As will be further explained, the variable orifice choke 3 may have a variable cross sectional flow area so as to present a variable, controllable restriction to flow of drilling fluid upwardly in the riser 6. By controlling the cross sectional flow area of the variable orifice choke 3, it is possible to control the pressure of drilling fluid in the wellbore (26 in FIG. 1). Controlling the pressure of the drilling fluid by controlling the cross sectional flow area of the variable orifice choke 3 is similar in principle to controlling pressure of drilling fluid in a wellbore as explained in U.S. Pat. No. 7,350,597 issued to Reitsma. FIG. 4 shows schematically a control unit 9 having thereon equipment (not shown separately) for operating the variable orifice choke 3 to have at any time a selected cross sectional flow area to result in a selected drilling fluid pressure in the wellbore. The control unit 9 may have thereon a processor (not shown separately) which may generate, for example, electrical, pneumatic or hydraulic control signals to operate the variable orifice choke 3 in response to measurements of flow rate of drilling fluid into the wellbore (28 in FIG. 1) and pressure of the drilling fluid at any point along the interior of the riser 6 or in the wellbore (28 in FIG. 1) for the purpose of maintaining a selected drilling fluid pressure in the wellbore (28 in FIG. 1). The control signals from the control unit 9 may be communicated to the variable orifice choke 3 by an electrical, hydraulic and/or pneumatic umbilical line 15. The umbilical line 15 may be suspended by sheaves 11 to enable the umbilical line 15 to be adjusted for changes in elevation of the drilling platform 1 above the water bottom 8 due to tide and wave action on the water surface 7. The umbilical line 15 may be extended and retracted for deployment and retrieval, respectively, by a winch 10 or any other known spooling device.

FIG. 5 shows a side view of one example embodiment of the variable orifice choke 3. The variable orifice choke 3 may comprise a housing 3A which may have a substantially similar cross-sectional shape as any one or more of the segments of the riser (6 in FIG. 1).

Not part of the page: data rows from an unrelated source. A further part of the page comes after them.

Quorum sensing - Aeromonas sp. CU5
KEGG pathway aem02024
Organism: Aeromonas sp. CU5 (Prokaryotes > Bacteria > other Gammaproteobacteria > Aeromonas)
Class: Cellular Processes > Cellular community - prokaryotes

Interactions and regulation (reference wiring, genes placed by orthology):
  Key: -> activation, -| inhibition, => induced expression, =| repressed expression, --- binding, -+- dissociation, ..> indirect effect, -/- lost interaction, ... state change.
  CK911_12245 [qseC] -> CK911_12240 [qseB]; CK911_17360 [kdpE]; CK911_15950 [glrR] (phosphorylation)
  CK911_15960 [glrK] -> CK911_15950 [glrR] (phosphorylation)
  CK911_20025 [luxS] is linked to R-THMF (relation type not given)
  CK911_12300 [crp] => CK911_13755 [zur]

Genes:
  CK911_20025: S-ribosylhomocysteine lyase [K07173; EC 4.4.1.21]
  hfq (CK911_13675): RNA chaperone Hfq [K03666]
  CK911_20770: RNA chaperone Hfq [K03666]
  CK911_13200: TetR/AcrR family transcriptional regulator [K10913]
  CK911_02300: anthranilate synthase component I [K01657; EC 4.1.3.27]
  CK911_02295: anthranilate synthase component II [K01658; EC 4.1.3.27]
  CK911_04265: 3-deoxy-7-phosphoheptulonate synthase [K01626; EC 2.5.1.54]
  CK911_05720: 3-deoxy-7-phosphoheptulonate synthase [K01626; EC 2.5.1.54]
  CK911_09690: 3-deoxy-7-phosphoheptulonate synthase [K01626; EC 2.5.1.54]
  CK911_12245: two-component sensor histidine kinase [K07645; EC 2.7.13.3]
  CK911_12240: DNA-binding response regulator [K07666]
  CK911_15960: histidine kinase [K07711; EC 2.7.13.3]
  CK911_15950: two-component system response regulator GlrR [K07715]
  CK911_17360: DNA-binding response regulator [K07667]
  CK911_00735: decarboxylase [K01580; EC 4.1.1.15]
  CK911_05140: spermidine/putrescine ABC transporter substrate-binding protein [K02055]
  CK911_18600: ABC transporter substrate-binding protein [K02055]
  CK911_05155: ABC transporter permease [K02053]
  CK911_18615: ABC transporter permease [K02053]
  CK911_05150: spermidine/putrescine ABC transporter permease [K02054]
  CK911_18610: ABC transporter permease [K02054]
  CK911_05145: polyamine ABC transporter ATP-binding protein [K02052]
  CK911_18620: ABC transporter ATP-binding protein [K02052]
  CK911_16900: leucine ABC transporter subunit substrate-binding protein LivK [K01999]
  CK911_16905: high-affinity branched-chain amino acid ABC transporter permease LivH [K01997]
  livM (CK911_16910): high-affinity branched-chain amino acid ABC transporter permease LivM [K01998]
  livG (CK911_16915): high-affinity branched-chain amino acid ABC transporter ATP-binding protein LivG [K01995]
  livF (CK911_16920): ABC transporter ATP-binding protein [K01996]
  CK911_05210: AMP-dependent synthetase [K01897; EC 6.2.1.3]
  CK911_06520: long-chain-fatty-acid--CoA ligase FadD [K01897; EC 6.2.1.3]
  CK911_20195: long-chain fatty acid--CoA ligase [K01897; EC 6.2.1.3]
  CK911_12300: cAMP-activated global transcriptional regulator CRP [K10914]
  CK911_13755: transcriptional regulator Zur [K09823]
  ribA (CK911_08675): GTP cyclohydrolase II [K01497; EC 3.5.4.25]
  ribD (CK911_00135): riboflavin biosynthesis protein RibD [K11752; EC 3.5.4.26, 1.1.1.193]
  CK911_10380: transporter [K18139]
  CK911_03770: oligopeptide ABC transporter substrate-binding protein OppA [K15580]
  CK911_03980: peptide ABC transporter substrate-binding protein [K15580]
  CK911_08175: oligopeptide ABC transporter substrate-binding protein OppA [K15580]
  CK911_13740: oligopeptide ABC transporter substrate-binding protein OppA [K15580]
  CK911_03775: oligopeptide ABC transporter permease OppB [K15581]
  CK911_03780: oligopeptide ABC transporter permease OppC [K15582]
  oppD (CK911_03785): oligopeptide ABC transporter ATP-binding protein OppD [K15583]
  CK911_03790: oligopeptide ABC transporter ATP-binding protein OppF [K10823]
  CK911_00175: nickel/dipeptide/oligopeptide ABC transporter substrate-binding protein [K02035]
  CK911_02120: peptide ABC transporter substrate-binding protein [K02035]
  CK911_06340: nickel ABC transporter substrate-binding protein [K02035]
  CK911_00180: ABC transporter permease [K02033]
  CK911_02115: peptide ABC transporter permease [K02033]
  CK911_06345: peptide ABC transporter permease [K02033]
  CK911_00185: ABC transporter permease [K02034]
  CK911_02110: ABC transporter permease [K02034]
  CK911_06350: peptide ABC transporter permease [K02034]
  CK911_00170: ABC transporter ATP-binding protein [K02031]
  CK911_00525: peptide ABC transporter ATP-binding protein [K02031]
  CK911_02105: sugar ABC transporter ATP-binding protein [K02031]
  CK911_06355: peptide ABC transporter ATP-binding protein [K02031]
  CK911_00520: peptide ABC transporter substrate-binding protein [K02032]
  CK911_06360: peptide ABC transporter ATP-binding protein [K02032]
  CK911_17265: membrane protein insertase YidC [K03217]
  CK911_15830: preprotein translocase subunit SecE [K03073]
  CK911_00255: preprotein translocase subunit SecG [K03075]
  CK911_18440: preprotein translocase subunit SecY [K03076]
  CK911_09085: preprotein translocase subunit YajC [K03210]
  CK911_14835: preprotein translocase subunit SecA [K03070; EC 7.4.2.8]
  CK911_15555: signal recognition particle-docking protein FtsY [K03110]
  CK911_18195: protein-export chaperone SecB [K03071]
  CK911_19860: signal recognition particle protein [K03106; EC 3.6.5.4]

Each longitudinal end of the housing 3A may have a coupling 12 thereon enabling the housing 3A to be connected between any two selected segments of the riser (6 in FIG. 1). As explained with reference to FIG. 1, the couplings 12 may be any type known in the art for connecting segments of conduit end to end, including without limitation, threaded couplings such as collars, flush joint threads, tool joint threads and as illustrated in the example embodiment of FIG. 5, mating flanges. The housing 3A has a larger diameter portion 3B at a selected position along the length of the housing 3A. The larger diameter portion 3B is provided to hold components of the variable orifice choke 3 that selectively enlarge or contract the cross sectional flow area of the variable orifice choke 3.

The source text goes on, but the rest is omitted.